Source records

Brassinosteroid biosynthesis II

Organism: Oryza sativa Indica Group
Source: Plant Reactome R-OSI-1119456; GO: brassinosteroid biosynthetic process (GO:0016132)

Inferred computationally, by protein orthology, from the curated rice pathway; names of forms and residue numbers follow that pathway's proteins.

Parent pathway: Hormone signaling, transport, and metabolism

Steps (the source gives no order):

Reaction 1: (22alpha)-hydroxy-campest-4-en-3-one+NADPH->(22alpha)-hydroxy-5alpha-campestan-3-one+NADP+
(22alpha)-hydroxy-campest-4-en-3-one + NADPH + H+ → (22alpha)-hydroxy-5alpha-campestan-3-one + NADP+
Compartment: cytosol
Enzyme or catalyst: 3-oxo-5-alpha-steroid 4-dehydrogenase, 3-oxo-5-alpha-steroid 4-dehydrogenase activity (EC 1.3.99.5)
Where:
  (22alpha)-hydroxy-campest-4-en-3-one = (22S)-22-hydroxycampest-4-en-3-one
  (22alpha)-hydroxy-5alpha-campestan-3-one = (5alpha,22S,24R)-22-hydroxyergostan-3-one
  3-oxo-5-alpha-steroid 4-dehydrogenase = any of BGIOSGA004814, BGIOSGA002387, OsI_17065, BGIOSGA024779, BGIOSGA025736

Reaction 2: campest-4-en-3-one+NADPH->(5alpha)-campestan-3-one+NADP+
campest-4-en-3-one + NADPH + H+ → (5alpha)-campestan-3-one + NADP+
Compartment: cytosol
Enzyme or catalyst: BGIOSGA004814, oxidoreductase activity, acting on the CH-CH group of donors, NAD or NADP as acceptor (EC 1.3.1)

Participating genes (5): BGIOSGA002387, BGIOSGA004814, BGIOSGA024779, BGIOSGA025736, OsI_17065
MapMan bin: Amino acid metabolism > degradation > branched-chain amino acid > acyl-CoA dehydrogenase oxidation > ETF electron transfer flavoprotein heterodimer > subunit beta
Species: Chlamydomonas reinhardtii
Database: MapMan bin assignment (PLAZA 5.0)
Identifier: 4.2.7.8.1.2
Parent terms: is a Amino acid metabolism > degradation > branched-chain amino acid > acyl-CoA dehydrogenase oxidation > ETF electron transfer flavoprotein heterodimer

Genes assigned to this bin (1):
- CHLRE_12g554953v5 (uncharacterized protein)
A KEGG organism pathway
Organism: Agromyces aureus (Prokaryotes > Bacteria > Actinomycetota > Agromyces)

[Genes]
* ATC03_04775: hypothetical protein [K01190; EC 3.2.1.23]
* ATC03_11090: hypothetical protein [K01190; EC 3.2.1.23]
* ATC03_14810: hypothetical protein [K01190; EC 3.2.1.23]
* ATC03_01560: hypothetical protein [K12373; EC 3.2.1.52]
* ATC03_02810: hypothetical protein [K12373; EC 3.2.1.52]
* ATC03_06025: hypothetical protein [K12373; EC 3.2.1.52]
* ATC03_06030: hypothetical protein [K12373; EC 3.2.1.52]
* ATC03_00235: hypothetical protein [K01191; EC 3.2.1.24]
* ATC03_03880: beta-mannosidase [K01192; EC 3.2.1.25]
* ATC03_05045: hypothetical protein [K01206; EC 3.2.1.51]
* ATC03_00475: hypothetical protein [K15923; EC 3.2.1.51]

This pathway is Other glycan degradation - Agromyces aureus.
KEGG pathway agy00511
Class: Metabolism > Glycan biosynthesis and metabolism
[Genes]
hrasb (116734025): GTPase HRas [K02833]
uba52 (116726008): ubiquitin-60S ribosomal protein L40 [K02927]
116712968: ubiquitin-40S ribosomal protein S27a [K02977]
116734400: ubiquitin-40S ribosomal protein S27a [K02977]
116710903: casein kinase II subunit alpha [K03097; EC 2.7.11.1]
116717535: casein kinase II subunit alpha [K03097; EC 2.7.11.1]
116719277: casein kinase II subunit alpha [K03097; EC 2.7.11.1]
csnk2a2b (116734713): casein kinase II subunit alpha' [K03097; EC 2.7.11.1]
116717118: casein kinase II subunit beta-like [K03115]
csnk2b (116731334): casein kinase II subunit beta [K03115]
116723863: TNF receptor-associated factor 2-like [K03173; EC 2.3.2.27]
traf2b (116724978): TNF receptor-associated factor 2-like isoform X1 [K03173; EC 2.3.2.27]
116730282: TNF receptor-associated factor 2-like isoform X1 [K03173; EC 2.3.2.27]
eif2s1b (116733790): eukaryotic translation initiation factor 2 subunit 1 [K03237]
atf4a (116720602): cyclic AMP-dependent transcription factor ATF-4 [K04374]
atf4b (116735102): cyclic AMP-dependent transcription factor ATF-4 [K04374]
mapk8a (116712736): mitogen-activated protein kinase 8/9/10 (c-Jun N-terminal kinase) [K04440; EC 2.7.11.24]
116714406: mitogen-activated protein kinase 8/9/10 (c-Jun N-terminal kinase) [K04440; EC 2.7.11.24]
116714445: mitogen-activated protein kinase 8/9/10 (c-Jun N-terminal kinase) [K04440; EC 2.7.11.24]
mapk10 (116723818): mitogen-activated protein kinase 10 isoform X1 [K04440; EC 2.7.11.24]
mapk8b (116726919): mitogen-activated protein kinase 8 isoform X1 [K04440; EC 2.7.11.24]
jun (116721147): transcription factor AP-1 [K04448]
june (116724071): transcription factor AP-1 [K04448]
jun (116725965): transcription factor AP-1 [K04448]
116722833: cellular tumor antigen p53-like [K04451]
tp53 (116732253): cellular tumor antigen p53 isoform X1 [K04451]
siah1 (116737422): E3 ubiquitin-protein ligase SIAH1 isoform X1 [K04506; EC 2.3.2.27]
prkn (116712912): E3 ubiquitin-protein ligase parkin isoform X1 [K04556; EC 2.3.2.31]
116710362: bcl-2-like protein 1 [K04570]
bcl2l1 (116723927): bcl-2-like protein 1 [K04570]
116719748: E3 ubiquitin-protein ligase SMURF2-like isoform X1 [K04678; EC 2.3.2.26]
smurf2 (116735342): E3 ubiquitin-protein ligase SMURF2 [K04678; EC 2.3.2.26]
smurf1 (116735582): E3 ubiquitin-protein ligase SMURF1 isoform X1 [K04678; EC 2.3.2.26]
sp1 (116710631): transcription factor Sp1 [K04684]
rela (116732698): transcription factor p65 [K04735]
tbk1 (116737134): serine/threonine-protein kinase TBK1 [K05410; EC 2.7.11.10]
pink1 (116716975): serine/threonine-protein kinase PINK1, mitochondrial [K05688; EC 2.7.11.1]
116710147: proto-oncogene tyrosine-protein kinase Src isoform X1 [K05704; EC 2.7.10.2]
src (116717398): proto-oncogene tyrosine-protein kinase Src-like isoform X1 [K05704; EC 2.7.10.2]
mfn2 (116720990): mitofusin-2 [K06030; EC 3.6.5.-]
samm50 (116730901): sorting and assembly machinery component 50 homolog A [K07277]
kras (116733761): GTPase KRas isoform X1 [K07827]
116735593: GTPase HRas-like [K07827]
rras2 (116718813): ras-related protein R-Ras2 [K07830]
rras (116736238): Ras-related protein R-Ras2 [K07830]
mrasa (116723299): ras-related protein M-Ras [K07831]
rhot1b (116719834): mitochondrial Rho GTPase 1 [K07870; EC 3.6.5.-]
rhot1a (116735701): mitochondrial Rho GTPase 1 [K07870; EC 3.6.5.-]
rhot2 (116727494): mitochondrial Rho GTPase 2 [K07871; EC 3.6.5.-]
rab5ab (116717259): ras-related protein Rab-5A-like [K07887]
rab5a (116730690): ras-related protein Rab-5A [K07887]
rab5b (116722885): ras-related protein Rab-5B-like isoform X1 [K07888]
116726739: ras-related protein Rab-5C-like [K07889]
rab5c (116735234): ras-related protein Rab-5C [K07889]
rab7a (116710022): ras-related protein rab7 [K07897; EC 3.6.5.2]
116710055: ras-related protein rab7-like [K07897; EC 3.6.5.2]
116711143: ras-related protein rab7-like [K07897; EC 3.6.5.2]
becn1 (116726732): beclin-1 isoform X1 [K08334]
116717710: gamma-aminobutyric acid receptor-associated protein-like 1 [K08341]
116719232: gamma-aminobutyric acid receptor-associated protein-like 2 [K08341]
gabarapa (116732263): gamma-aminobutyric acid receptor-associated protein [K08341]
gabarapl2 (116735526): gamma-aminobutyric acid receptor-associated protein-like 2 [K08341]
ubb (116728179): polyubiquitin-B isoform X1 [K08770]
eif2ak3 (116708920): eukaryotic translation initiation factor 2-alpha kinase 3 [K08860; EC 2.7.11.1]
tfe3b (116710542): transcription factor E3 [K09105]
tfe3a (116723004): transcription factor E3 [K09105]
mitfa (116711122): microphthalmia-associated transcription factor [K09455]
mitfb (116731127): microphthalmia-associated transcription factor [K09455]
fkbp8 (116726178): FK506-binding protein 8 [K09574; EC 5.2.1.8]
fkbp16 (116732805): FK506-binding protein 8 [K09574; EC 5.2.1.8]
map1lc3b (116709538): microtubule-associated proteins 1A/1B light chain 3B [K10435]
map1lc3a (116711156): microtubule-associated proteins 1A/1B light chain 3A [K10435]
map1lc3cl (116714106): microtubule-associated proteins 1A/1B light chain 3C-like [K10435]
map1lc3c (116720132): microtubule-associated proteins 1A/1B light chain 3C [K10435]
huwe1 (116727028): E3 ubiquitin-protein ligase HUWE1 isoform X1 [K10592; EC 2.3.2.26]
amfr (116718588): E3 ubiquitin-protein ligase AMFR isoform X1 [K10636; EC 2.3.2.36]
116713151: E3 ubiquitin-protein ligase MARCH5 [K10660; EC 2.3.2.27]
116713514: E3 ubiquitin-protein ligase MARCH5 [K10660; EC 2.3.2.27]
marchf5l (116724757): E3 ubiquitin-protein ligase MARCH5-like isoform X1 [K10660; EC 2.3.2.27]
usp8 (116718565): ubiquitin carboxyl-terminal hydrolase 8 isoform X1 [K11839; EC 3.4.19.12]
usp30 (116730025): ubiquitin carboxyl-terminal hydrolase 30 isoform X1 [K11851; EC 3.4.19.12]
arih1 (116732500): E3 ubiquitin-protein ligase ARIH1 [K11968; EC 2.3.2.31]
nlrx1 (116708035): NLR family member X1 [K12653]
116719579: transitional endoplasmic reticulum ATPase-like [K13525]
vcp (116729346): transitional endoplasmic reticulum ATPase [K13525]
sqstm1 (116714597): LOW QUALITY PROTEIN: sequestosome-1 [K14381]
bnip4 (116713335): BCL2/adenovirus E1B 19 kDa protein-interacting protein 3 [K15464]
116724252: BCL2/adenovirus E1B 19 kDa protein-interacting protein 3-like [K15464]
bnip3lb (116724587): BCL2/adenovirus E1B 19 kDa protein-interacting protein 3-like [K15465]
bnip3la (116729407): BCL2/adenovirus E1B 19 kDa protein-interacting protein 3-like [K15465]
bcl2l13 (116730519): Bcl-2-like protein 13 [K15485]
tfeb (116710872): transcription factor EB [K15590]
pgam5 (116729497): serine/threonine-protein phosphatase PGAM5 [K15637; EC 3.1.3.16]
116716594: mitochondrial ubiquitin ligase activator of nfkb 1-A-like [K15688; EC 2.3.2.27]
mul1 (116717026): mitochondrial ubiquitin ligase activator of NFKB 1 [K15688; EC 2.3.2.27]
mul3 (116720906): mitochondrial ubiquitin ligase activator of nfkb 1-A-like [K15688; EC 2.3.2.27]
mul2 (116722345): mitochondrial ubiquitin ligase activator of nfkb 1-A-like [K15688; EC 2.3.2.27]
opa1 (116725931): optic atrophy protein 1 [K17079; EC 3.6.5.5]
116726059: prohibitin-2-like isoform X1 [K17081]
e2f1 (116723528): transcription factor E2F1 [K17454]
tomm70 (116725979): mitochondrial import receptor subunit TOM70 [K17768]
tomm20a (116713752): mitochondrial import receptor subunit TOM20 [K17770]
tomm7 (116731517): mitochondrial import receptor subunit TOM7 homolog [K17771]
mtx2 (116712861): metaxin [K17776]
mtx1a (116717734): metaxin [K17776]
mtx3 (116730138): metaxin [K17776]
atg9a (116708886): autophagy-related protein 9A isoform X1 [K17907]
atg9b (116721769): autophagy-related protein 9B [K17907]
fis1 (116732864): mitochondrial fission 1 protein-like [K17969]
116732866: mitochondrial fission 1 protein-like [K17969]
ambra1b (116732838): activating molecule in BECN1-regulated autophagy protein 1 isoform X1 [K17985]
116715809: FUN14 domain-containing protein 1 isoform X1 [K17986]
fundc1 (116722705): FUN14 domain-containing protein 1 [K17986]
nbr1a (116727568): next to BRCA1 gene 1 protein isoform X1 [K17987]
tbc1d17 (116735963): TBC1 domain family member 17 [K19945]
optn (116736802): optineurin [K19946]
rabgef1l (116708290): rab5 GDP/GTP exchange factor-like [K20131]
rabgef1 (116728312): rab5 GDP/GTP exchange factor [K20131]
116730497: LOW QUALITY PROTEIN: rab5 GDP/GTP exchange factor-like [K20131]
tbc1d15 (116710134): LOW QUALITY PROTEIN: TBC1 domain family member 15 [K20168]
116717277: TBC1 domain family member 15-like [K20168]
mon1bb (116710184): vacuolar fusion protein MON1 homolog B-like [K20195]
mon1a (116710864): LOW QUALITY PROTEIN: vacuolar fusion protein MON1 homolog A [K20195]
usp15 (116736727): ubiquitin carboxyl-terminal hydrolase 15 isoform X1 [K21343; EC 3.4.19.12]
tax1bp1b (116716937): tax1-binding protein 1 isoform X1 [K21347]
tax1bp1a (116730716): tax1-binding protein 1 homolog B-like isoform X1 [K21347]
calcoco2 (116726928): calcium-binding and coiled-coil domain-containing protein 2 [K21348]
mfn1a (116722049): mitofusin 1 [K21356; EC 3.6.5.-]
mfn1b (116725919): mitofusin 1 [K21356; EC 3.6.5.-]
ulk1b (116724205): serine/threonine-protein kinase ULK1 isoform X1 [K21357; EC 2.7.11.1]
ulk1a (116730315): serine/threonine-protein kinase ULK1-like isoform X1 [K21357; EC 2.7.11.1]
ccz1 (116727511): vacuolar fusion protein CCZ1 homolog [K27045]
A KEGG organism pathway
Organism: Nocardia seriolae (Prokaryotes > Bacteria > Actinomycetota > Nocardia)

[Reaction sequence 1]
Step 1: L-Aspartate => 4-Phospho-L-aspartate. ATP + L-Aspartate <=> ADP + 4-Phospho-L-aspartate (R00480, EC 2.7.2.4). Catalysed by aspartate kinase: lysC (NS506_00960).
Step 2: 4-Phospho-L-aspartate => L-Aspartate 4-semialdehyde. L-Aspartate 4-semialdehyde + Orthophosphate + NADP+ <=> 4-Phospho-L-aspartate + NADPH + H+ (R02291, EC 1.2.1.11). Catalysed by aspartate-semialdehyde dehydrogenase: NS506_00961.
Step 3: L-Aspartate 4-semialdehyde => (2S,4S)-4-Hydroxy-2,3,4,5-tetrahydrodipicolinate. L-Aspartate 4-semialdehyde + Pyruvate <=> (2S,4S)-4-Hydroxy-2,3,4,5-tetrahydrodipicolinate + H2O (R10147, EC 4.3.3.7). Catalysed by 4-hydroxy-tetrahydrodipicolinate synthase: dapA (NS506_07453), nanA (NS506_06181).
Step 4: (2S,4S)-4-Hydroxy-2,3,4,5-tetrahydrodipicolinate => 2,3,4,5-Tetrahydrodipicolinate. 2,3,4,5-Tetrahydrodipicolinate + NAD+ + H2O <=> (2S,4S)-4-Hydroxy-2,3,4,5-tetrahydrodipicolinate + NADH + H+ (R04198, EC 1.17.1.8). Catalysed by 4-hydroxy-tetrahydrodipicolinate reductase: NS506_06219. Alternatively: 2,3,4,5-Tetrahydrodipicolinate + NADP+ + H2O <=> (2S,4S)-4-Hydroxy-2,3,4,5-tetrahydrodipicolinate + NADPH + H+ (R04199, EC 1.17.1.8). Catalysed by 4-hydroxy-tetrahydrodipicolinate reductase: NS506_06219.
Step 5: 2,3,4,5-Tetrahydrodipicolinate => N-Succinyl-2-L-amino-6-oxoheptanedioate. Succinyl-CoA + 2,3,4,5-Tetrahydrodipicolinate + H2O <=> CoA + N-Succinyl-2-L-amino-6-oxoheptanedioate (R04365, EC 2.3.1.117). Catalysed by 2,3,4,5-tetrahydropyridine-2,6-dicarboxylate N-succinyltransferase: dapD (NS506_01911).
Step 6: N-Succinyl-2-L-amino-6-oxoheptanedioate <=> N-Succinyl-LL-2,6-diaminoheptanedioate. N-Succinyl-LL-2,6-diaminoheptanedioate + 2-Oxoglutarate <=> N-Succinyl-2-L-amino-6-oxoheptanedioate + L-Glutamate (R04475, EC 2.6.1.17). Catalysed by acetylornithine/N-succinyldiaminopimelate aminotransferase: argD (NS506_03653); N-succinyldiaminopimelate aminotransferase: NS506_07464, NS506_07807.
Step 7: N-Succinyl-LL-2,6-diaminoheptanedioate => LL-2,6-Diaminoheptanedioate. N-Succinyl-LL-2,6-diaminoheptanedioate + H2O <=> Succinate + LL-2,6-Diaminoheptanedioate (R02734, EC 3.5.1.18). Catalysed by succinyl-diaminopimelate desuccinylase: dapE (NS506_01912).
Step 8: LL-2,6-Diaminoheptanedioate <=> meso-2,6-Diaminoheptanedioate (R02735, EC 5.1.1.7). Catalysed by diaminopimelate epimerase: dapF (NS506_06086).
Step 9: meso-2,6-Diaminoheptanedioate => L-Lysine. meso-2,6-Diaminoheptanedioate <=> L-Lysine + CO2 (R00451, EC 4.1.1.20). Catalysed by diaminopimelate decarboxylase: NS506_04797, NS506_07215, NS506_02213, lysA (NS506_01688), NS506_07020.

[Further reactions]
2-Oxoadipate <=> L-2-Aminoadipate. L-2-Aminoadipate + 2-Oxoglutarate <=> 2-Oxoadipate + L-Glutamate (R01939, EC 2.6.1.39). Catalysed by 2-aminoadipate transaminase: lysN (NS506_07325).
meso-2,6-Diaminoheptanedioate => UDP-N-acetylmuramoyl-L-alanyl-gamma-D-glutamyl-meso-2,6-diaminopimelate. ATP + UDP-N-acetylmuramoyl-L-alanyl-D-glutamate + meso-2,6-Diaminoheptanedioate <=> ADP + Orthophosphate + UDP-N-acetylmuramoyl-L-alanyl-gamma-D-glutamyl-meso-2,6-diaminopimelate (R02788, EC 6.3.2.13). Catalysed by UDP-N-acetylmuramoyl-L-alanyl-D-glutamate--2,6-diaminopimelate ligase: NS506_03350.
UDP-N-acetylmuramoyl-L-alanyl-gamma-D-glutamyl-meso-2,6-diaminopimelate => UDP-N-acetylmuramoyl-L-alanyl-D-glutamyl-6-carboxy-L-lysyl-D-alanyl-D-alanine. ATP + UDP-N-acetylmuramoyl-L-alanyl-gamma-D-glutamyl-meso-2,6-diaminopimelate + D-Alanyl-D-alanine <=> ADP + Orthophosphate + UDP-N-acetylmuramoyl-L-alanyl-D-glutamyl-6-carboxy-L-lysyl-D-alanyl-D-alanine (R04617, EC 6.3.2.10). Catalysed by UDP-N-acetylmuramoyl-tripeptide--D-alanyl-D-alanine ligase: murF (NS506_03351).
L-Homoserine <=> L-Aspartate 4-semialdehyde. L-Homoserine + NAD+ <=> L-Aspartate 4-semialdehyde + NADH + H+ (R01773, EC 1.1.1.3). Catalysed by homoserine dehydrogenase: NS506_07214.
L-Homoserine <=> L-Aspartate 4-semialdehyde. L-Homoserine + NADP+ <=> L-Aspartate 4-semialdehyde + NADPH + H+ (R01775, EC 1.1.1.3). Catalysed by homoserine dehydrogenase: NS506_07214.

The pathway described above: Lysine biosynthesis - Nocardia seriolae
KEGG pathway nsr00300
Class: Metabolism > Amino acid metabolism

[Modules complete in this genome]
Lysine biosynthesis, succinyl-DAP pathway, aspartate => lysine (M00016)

> Task brief: Reproduce precisely, and with no line left out, each line from the top of the entries through the line that carries "Inferred computationally, by".

> Your response:
Brassinosteroid biosynthesis II

Organism: Oryza sativa Indica Group
Source: Plant Reactome R-OSI-1119456; GO: brassinosteroid biosynthetic process (GO:0016132)

Inferred computationally, by protein orthology, from the curated rice pathway; names of forms and residue numbers follow that pathway's proteins.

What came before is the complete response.